■ Supplied information

- Glycerol 3-phosphate + fa11coa, Iso-C17:0 CoA Isoheptadecanoyl-CoA => 1-isoheptadecanoyl-sn-glycerol 3-phosphate (15-methyl-hexadecanoyl, iso-C17) + CoA in the cytosol. isoheptadecanoyl-glycerol-3-phosphate O-acyltransferase (EC 2.3.1.15), encoded by ECP030481613_RS03660 or (ECP030481613_RS18245 and ECP030481613_RS08610).
- 1-isoheptadecanoyl-sn-glycerol 3-phosphate (15-methyl-hexadecanoyl, iso-C17) + fa11coa, Iso-C17:0 CoA Isoheptadecanoyl-CoA => CoA + 1,2-diisoheptadecanoyl-sn-glycerol 3-phosphate (15-methyl-hexadecanoyl, iso-C17) in the cytosol. isoheptadecanoyl-1-acylglycerol-3-phosphate O-acyltransferase (EC 2.3.1.51), encoded by ECP030481613_RS08785.
- CTP + H+ + 1,2-diisoheptadecanoyl-sn-glycerol 3-phosphate (15-methyl-hexadecanoyl, iso-C17) => CDP-1,2-diisoheptadecanoylglycerol (15-methyl-hexadecanoyl, iso-C17) + Diphosphate in the cytosol. isoheptadecanoyl-phosphatidate cytidylyltransferase (EC 2.7.7.41), encoded by ECP030481613_RS23155 or ECP030481613_RS14980.
- CDP-1,2-diisoheptadecanoylglycerol (15-methyl-hexadecanoyl, iso-C17) + Glycerol 3-phosphate => CMP + H+ + Phosphatidylglycerophosphate (15-methyl-hexadecanoyl, iso-C17) in the cytosol. isoheptadecanoyl-CDPdiacylglycerolsn-glycerol-3-phosphate 3-phosphatidyltransferase (EC 2.7.8.5), encoded by ECP030481613_RS14270 or ECP030481613_RS14975.
- H2O + Phosphatidylglycerophosphate (15-methyl-hexadecanoyl, iso-C17) => Phosphatidylglycerol (15-methyl-hexadecanoyl, iso-C17) + phosphate in the cytosol. isoheptadecanoyl-Phosphatidylglycerophosphate phosphohydrolase (EC 3.1.3.27), encoded by ECP030481613_RS0124055 or ECP030481613_RS17405.
- CDP-1,2-diisoheptadecanoylglycerol (15-methyl-hexadecanoyl, iso-C17) + L-serine => CMP + H+ + Phosphatidylserine (15-methyl-hexadecanoyl, iso-C17) in the cytosol. isoheptadecanoyl-CDPdiacylglycerol-serine O-phosphatidyltransferase (EC 2.7.8.8), encoded by ECP030481613_RS11235.
- H+ + Phosphatidylserine (15-methyl-hexadecanoyl, iso-C17) => CO2 + Phosphatidylethanolamine (15-methyl-hexadecanoyl, iso-C17) in the cytosol. isoheptadecanoyl-phosphatidylserine decarboxylase (EC 4.1.1.65), encoded by ECP030481613_RS03130.
- Glycerol 3-phosphate + NAD+ <=> Dihydroxyacetone phosphate + H+ + NADH in the cytosol. Glycerol-3-Phosphate Dehydrogenase (NAD) (EC 1.1.1.94), encoded by ECP030481613_RS05995.
- Dihydroxyacetone phosphate + H2O => glycerone + phosphate in the cytosol. Alkaline Phosphatase (EC 3.1.3.1), encoded by ECP030481613_RS22195.
- Glycerol 3-phosphate + NADP+ => Dihydroxyacetone phosphate + H+ + NADPH in the cytosol. glycerol-3-phosphate dehydrogenase (NADP) (EC 1.1.1.94), encoded by ECP030481613_RS05995.
- Glycerol 3-phosphate + Ubiquinone-8 => Dihydroxyacetone phosphate + Ubiquinol-8 in the cytosol. glycerol-3-phosphate dehydrogenase (ubiquinone-8) (EC 1.1.99.5), encoded by ECP030481613_RS07075 or (ECP030481613_RS12800 and ECP030481613_RS12795).
- Glycerol 3-phosphate + Menaquinone 8 => Dihydroxyacetone phosphate + Menaquinol 8 in the cytosol. glycerol-3-phosphate dehydrogenase (menaquinone-8) (EC 1.1.99.5), encoded by ECP030481613_RS07075 or (ECP030481613_RS12800 and ECP030481613_RS12795).
- 2-Demethylmenaquinone 8 + Glycerol 3-phosphate => 2-Demethylmenaquinol 8 + Dihydroxyacetone phosphate in the cytosol. glycerol-3-phosphate dehydrogenase (demethylmenaquinone-8) (EC 1.1.99.5), encoded by ECP030481613_RS07075 or (ECP030481613_RS12795 and ECP030481613_RS12800).
- FAD + Glycerol 3-phosphate => Dihydroxyacetone phosphate + FADH2 in the cytosol. glycerol 3 phosphate dehydrogenase FAD irreversible, encoded by ECP030481613_RS12795 or ECP030481613_RS07075 or ECP030481613_RS12800.
- CDP-1,2-ditetradecanoylglycerol + L-serine => CMP + H+ + phosphatidylserine (ditetradecanoyl, n-C14:0) in the cytosol. Phosphatidylserine syntase (n-C14:0) (EC 2.7.8.8), encoded by ECP030481613_RS11235.
- H+ + phosphatidylserine (ditetradecanoyl, n-C14:0) => CO2 + phosphatidylethanolamine (ditetradecanoyl, n-C14:0) in the cytosol. Phosphatidylserine decarboxylase (n-C14:0) (EC 4.1.1.65), encoded by ECP030481613_RS03130.
- ATP + CoA + Pimelate => AMP + Pimeloyl-CoA + Diphosphate in the cytosol. 6-carboxyhexanoate-CoA ligase (EC 6.2.1.14), no gene assigned.
- 1,2-Diacyl-sn-glycerol (didodecanoyl, n-C12:0) + ATP => ADP + H+ + 1,2-didodecanoyl-sn-glycerol 3-phosphate in the cytosol. diacylglycerol kinase (n-C12:0) (EC 2.7.1.107), encoded by ECP030481613_RS03655.
- 1,2-Diacyl-sn-glycerol (ditetradecanoyl, n-C14:0) + ATP => ADP + H+ + 1,2-ditetradecanoyl-sn-glycerol 3-phosphate in the cytosol. diacylglycerol kinase (n-C14:0) (EC 2.7.1.107), encoded by ECP030481613_RS03655.
- 1,2-Diacyl-sn-glycerol (ditetradec-7-enoyl, n-C14:1) + ATP => ADP + H+ + 1,2-ditetradec-7-enoyl-sn-glycerol 3-phosphate in the cytosol. diacylglycerol kinase (n-C14:1) (EC 2.7.1.107), encoded by ECP030481613_RS03655.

■ Your objective
The full set of entries should be copied out exactly as given.

■ Output of the task
- Glycerol 3-phosphate + fa11coa, Iso-C17:0 CoA Isoheptadecanoyl-CoA => 1-isoheptadecanoyl-sn-glycerol 3-phosphate (15-methyl-hexadecanoyl, iso-C17) + CoA in the cytosol. isoheptadecanoyl-glycerol-3-phosphate O-acyltransferase (EC 2.3.1.15), encoded by ECP030481613_RS03660 or (ECP030481613_RS18245 and ECP030481613_RS08610).
- 1-isoheptadecanoyl-sn-glycerol 3-phosphate (15-methyl-hexadecanoyl, iso-C17) + fa11coa, Iso-C17:0 CoA Isoheptadecanoyl-CoA => CoA + 1,2-diisoheptadecanoyl-sn-glycerol 3-phosphate (15-methyl-hexadecanoyl, iso-C17) in the cytosol. isoheptadecanoyl-1-acylglycerol-3-phosphate O-acyltransferase (EC 2.3.1.51), encoded by ECP030481613_RS08785.
- CTP + H+ + 1,2-diisoheptadecanoyl-sn-glycerol 3-phosphate (15-methyl-hexadecanoyl, iso-C17) => CDP-1,2-diisoheptadecanoylglycerol (15-methyl-hexadecanoyl, iso-C17) + Diphosphate in the cytosol. isoheptadecanoyl-phosphatidate cytidylyltransferase (EC 2.7.7.41), encoded by ECP030481613_RS23155 or ECP030481613_RS14980.
- CDP-1,2-diisoheptadecanoylglycerol (15-methyl-hexadecanoyl, iso-C17) + Glycerol 3-phosphate => CMP + H+ + Phosphatidylglycerophosphate (15-methyl-hexadecanoyl, iso-C17) in the cytosol. isoheptadecanoyl-CDPdiacylglycerolsn-glycerol-3-phosphate 3-phosphatidyltransferase (EC 2.7.8.5), encoded by ECP030481613_RS14270 or ECP030481613_RS14975.
- H2O + Phosphatidylglycerophosphate (15-methyl-hexadecanoyl, iso-C17) => Phosphatidylglycerol (15-methyl-hexadecanoyl, iso-C17) + phosphate in the cytosol. isoheptadecanoyl-Phosphatidylglycerophosphate phosphohydrolase (EC 3.1.3.27), encoded by ECP030481613_RS0124055 or ECP030481613_RS17405.
- CDP-1,2-diisoheptadecanoylglycerol (15-methyl-hexadecanoyl, iso-C17) + L-serine => CMP + H+ + Phosphatidylserine (15-methyl-hexadecanoyl, iso-C17) in the cytosol. isoheptadecanoyl-CDPdiacylglycerol-serine O-phosphatidyltransferase (EC 2.7.8.8), encoded by ECP030481613_RS11235.
- H+ + Phosphatidylserine (15-methyl-hexadecanoyl, iso-C17) => CO2 + Phosphatidylethanolamine (15-methyl-hexadecanoyl, iso-C17) in the cytosol. isoheptadecanoyl-phosphatidylserine decarboxylase (EC 4.1.1.65), encoded by ECP030481613_RS03130.
- Glycerol 3-phosphate + NAD+ <=> Dihydroxyacetone phosphate + H+ + NADH in the cytosol. Glycerol-3-Phosphate Dehydrogenase (NAD) (EC 1.1.1.94), encoded by ECP030481613_RS05995.
- Dihydroxyacetone phosphate + H2O => glycerone + phosphate in the cytosol. Alkaline Phosphatase (EC 3.1.3.1), encoded by ECP030481613_RS22195.
- Glycerol 3-phosphate + NADP+ => Dihydroxyacetone phosphate + H+ + NADPH in the cytosol. glycerol-3-phosphate dehydrogenase (NADP) (EC 1.1.1.94), encoded by ECP030481613_RS05995.
- Glycerol 3-phosphate + Ubiquinone-8 => Dihydroxyacetone phosphate + Ubiquinol-8 in the cytosol. glycerol-3-phosphate dehydrogenase (ubiquinone-8) (EC 1.1.99.5), encoded by ECP030481613_RS07075 or (ECP030481613_RS12800 and ECP030481613_RS12795).
- Glycerol 3-phosphate + Menaquinone 8 => Dihydroxyacetone phosphate + Menaquinol 8 in the cytosol. glycerol-3-phosphate dehydrogenase (menaquinone-8) (EC 1.1.99.5), encoded by ECP030481613_RS07075 or (ECP030481613_RS12800 and ECP030481613_RS12795).
- 2-Demethylmenaquinone 8 + Glycerol 3-phosphate => 2-Demethylmenaquinol 8 + Dihydroxyacetone phosphate in the cytosol. glycerol-3-phosphate dehydrogenase (demethylmenaquinone-8) (EC 1.1.99.5), encoded by ECP030481613_RS07075 or (ECP030481613_RS12795 and ECP030481613_RS12800).
- FAD + Glycerol 3-phosphate => Dihydroxyacetone phosphate + FADH2 in the cytosol. glycerol 3 phosphate dehydrogenase FAD irreversible, encoded by ECP030481613_RS12795 or ECP030481613_RS07075 or ECP030481613_RS12800.
- CDP-1,2-ditetradecanoylglycerol + L-serine => CMP + H+ + phosphatidylserine (ditetradecanoyl, n-C14:0) in the cytosol. Phosphatidylserine syntase (n-C14:0) (EC 2.7.8.8), encoded by ECP030481613_RS11235.
- H+ + phosphatidylserine (ditetradecanoyl, n-C14:0) => CO2 + phosphatidylethanolamine (ditetradecanoyl, n-C14:0) in the cytosol. Phosphatidylserine decarboxylase (n-C14:0) (EC 4.1.1.65), encoded by ECP030481613_RS03130.
- ATP + CoA + Pimelate => AMP + Pimeloyl-CoA + Diphosphate in the cytosol. 6-carboxyhexanoate-CoA ligase (EC 6.2.1.14), no gene assigned.
- 1,2-Diacyl-sn-glycerol (didodecanoyl, n-C12:0) + ATP => ADP + H+ + 1,2-didodecanoyl-sn-glycerol 3-phosphate in the cytosol. diacylglycerol kinase (n-C12:0) (EC 2.7.1.107), encoded by ECP030481613_RS03655.
- 1,2-Diacyl-sn-glycerol (ditetradecanoyl, n-C14:0) + ATP => ADP + H+ + 1,2-ditetradecanoyl-sn-glycerol 3-phosphate in the cytosol. diacylglycerol kinase (n-C14:0) (EC 2.7.1.107), encoded by ECP030481613_RS03655.
- 1,2-Diacyl-sn-glycerol (ditetradec-7-enoyl, n-C14:1) + ATP => ADP + H+ + 1,2-ditetradec-7-enoyl-sn-glycerol 3-phosphate in the cytosol. diacylglycerol kinase (n-C14:1) (EC 2.7.1.107), encoded by ECP030481613_RS03655.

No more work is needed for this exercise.